Health Net, an American health care insurance provider that Centene Corporation acquired in 2016 for $6.8 billion has brought legal trouble to its parent company yet once again. A fresh lawsuit (https://bit.ly/3bgs8Yw) has been filed in the US District Courts against Health Net, Centene and its CEO Michael Neidorff, and several others alleging racketeering and a conspiracy that drove a whistleblower, Sovereign Health Group, out of business in 2018 just to keep the irregularities in Centene’s Health Net acquisition away from scrutiny.
Health Net, which provides health benefits to approximately 5.9 million individuals in all 50 states and the District of Columbia through group, individual, Medicare, Medicaid, Tricare, and Veterans Affairs programs, was acquired by Centene in 2016 despite criticism by many of its investors. There have been allegations and lawsuits in the past as well that hinted upon wrongdoings in the deal, which were settled by Centene out of court.

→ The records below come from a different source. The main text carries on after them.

Ubiquinone and other terpenoid-quinone biosynthesis in Alteromonas macleodii
Subsystem of MIT1002_MajorityRule_SEED_model (C-CoMP-STC/GEM-mit1002), a genome-scale metabolic model of Alteromonas macleodii. It holds 17 reactions and 28 genes.
The model file names no subsystems; reactions are grouped by the subsystem or pathway that their identifiers have in BiGG, VMH, KEGG or MetaCyc.

1. 4 hydroxy 3 polyprenylbenzoate carboxy lyase (rxn11642_c0), EC 4.1.1.-
   CO2 + 2-Polyprenylphenol <-> H+ + 4-Hydroxy-3-polyprenylbenzoate  (cytosol_0)
   Genes: MIT1002_00167

2. 2-succinyl-6-hydroxy-2,4-cyclohexadiene-1-carboxylate synthase (rxn11703_c0), EC 4.2.99.20
   2-Succinyl-5-enolpyruvyl-6-hydroxy-3-cyclohexene-1-carboxylate -> Pyruvate + SHCHC  (cytosol_0)
   Genes: MIT1002_02589 or MIT1002_03878 or MIT1002_00238 or MIT1002_03042

3. 1R 6R 6 hydroxy 2 succinylcyclohexa 2 4 diene 1 carboxylate hydrolyase 2 succinylbenzoate forming (rxn02832_c0), EC 4.2.1.113
   SHCHC -> H2O + Succinylbenzoate  (cytosol_0)
   Genes: MIT1002_03131

4. O-Succinylbenzoate:CoA ligase (AMP-forming) (rxn02831_c0), EC 6.2.1.26
   ATP + CoA + Succinylbenzoate -> PPi + AMP + H+ + Succinylbenzoyl-CoA  (cytosol_0)
   Genes: MIT1002_02540 or MIT1002_00801 or MIT1002_02539 or MIT1002_03360 or MIT1002_02063

5. L-Tyrosine:2-oxoglutarate aminotransferase (rxn00527_c0), EC 2.6.1.1, 2.6.1.5, 2.6.1.57
   2-Oxoglutarate + L-Tyrosine <-> L-Glutamate + p-hydroxyphenylpyruvate  (cytosol_0)
   Genes: MIT1002_02269 or MIT1002_02346 or MIT1002_02156 or MIT1002_02634 or MIT1002_03353

6. 4 Hydroxyphenylpyruvate oxygen oxidoreductase hydroxylating decarboxylating (rxn01827_c0), EC 1.13.11.27
   O2 + p-hydroxyphenylpyruvate -> CO2 + Homogentisate  (cytosol_0)
   Genes: MIT1002_01553

7. chorismate pyruvate-lyase (4-hydroxybenzoate-forming) (rxn00966_c0), EC 4.1.3.40
   Chorismate -> Pyruvate + 4-Hydroxybenzoate  (cytosol_0)
   Genes: MIT1002_00068

8. all trans octaprenyl diphosphate 4 hydroxybenzoate 3 octaprenyltransferase (rxn03893_c0), EC 2.5.1.-, 2.5.1.39
   4-Hydroxybenzoate + Farnesylfarnesylgeraniol -> PPi + H+ + 3-Octaprenyl-4-hydroxybenzoate  (cytosol_0)
   Genes: MIT1002_00069

9. 3 octaprenyl 4 hydroxybenzoate carboxy lyase (rxn03393_c0), EC 4.1.1.-
   H+ + 3-Octaprenyl-4-hydroxybenzoate -> CO2 + 2-Octaprenylphenol  (cytosol_0)
   Genes: MIT1002_00167 or MIT1002_03615

10. rxn03394 (rxn03394_c0), EC 1.14.13.-
   NADPH + O2 + H+ + 2-Octaprenylphenol -> H2O + NADP + 2-Octaprenyl-6-hydroxyphenol  (cytosol_0)
   Genes: MIT1002_02982

11. S adenosyl L methionine 3 all trans octaprenylbenzene 1 2 diol 2 O methyltransferase (rxn03395_c0), EC 2.1.1.222
   S-Adenosyl-L-methionine + 2-Octaprenyl-6-hydroxyphenol <-> S-Adenosyl-homocysteine + H+ + 2-Octaprenyl-6-methoxyphenol  (cytosol_0)
   Genes: MIT1002_02194 or MIT1002_03777

12. rxn03396 (rxn03396_c0), EC 1.14.13.-
   NADPH + O2 + 2-Octaprenyl-6-methoxyphenol -> H2O + NADP + H+ + 2-Octaprenyl-6-methoxy-1,4-benzoquinone  (cytosol_0)
   Genes: MIT1002_02983

13. rxn03397_c0, EC 2.1.1.201
   S-Adenosyl-L-methionine + 2-Octaprenyl-6-methoxy-1,4-benzoquinone -> S-Adenosyl-homocysteine + H+ + 2-Octaprenyl-3-methyl-6-methoxy-1,4-benzoquinone  (cytosol_0)
   Genes: MIT1002_03631

14. 2 Octaprenyl 3 methyl 6 methoxy 1 4 benzoquinone NADPH2 oxygen oxidoreductase (rxn04139_c0), EC 1.14.13.-
   NADPH + O2 + H+ + 2-Octaprenyl-3-methyl-6-methoxy-1,4-benzoquinone -> H2O + NADP + 2-Octaprenyl-3-methyl-5-hydroxy-6-methoxy-1,4-benzoquinone  (cytosol_0)
   Genes: MIT1002_02982 or MIT1002_01481

15. rxn03392 (rxn03392_c0), EC 1.14.13.-
   NADPH + O2 + 2-Hexaprenyl-3-methyl-6-methoxy-1,4-benzoquinone -> H2O + NADP + 2-Hexaprenyl-3-methyl-5-hydroxy-6-methoxy-1,4-benzoquinone  (cytosol_0)
   Genes: MIT1002_01789

16. rxn04674 (rxn04674_c0), EC 2.1.1.163
   S-Adenosyl-L-methionine + Demethylphylloquinone -> S-Adenosyl-homocysteine + H+ + Vitamin K1  (cytosol_0)
   Genes: MIT1002_01381 or MIT1002_03631

17. S adenosyl L methione demethylmenaquinone methyltransferase (rxn06831_c0), EC 2.1.1.163
   S-Adenosyl-L-methionine + 2dmmq7 -> S-Adenosyl-homocysteine + H+ + mql7  (cytosol_0)
   Genes: MIT1002_01381

Genes: MIT1002_00167, MIT1002_03631, MIT1002_02589, MIT1002_03878, MIT1002_00238, MIT1002_03042, MIT1002_02269, MIT1002_02346, MIT1002_02156, MIT1002_02634, MIT1002_03353, MIT1002_00068, MIT1002_02982, MIT1002_01481, MIT1002_00069, MIT1002_01789, MIT1002_01553, MIT1002_01381, MIT1002_03615, MIT1002_02540, MIT1002_00801, MIT1002_02539, MIT1002_03360, MIT1002_02063, MIT1002_03131, MIT1002_02194, MIT1002_03777, MIT1002_02983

The new lawsuit brings the irregularities in the acquisition to the limelight yet once again. This development does call for a deeper scrutiny of the lies that were sold to the investors and shareholders by Centene’s CEO to get necessary approvals for the acquisition from its Board.
The new lawsuit gives rise to speculation that there was definitely something very fishy that happened in the Health Net’s acquisition by Centene Corporation and those involved went to great lengths to keep things under wraps.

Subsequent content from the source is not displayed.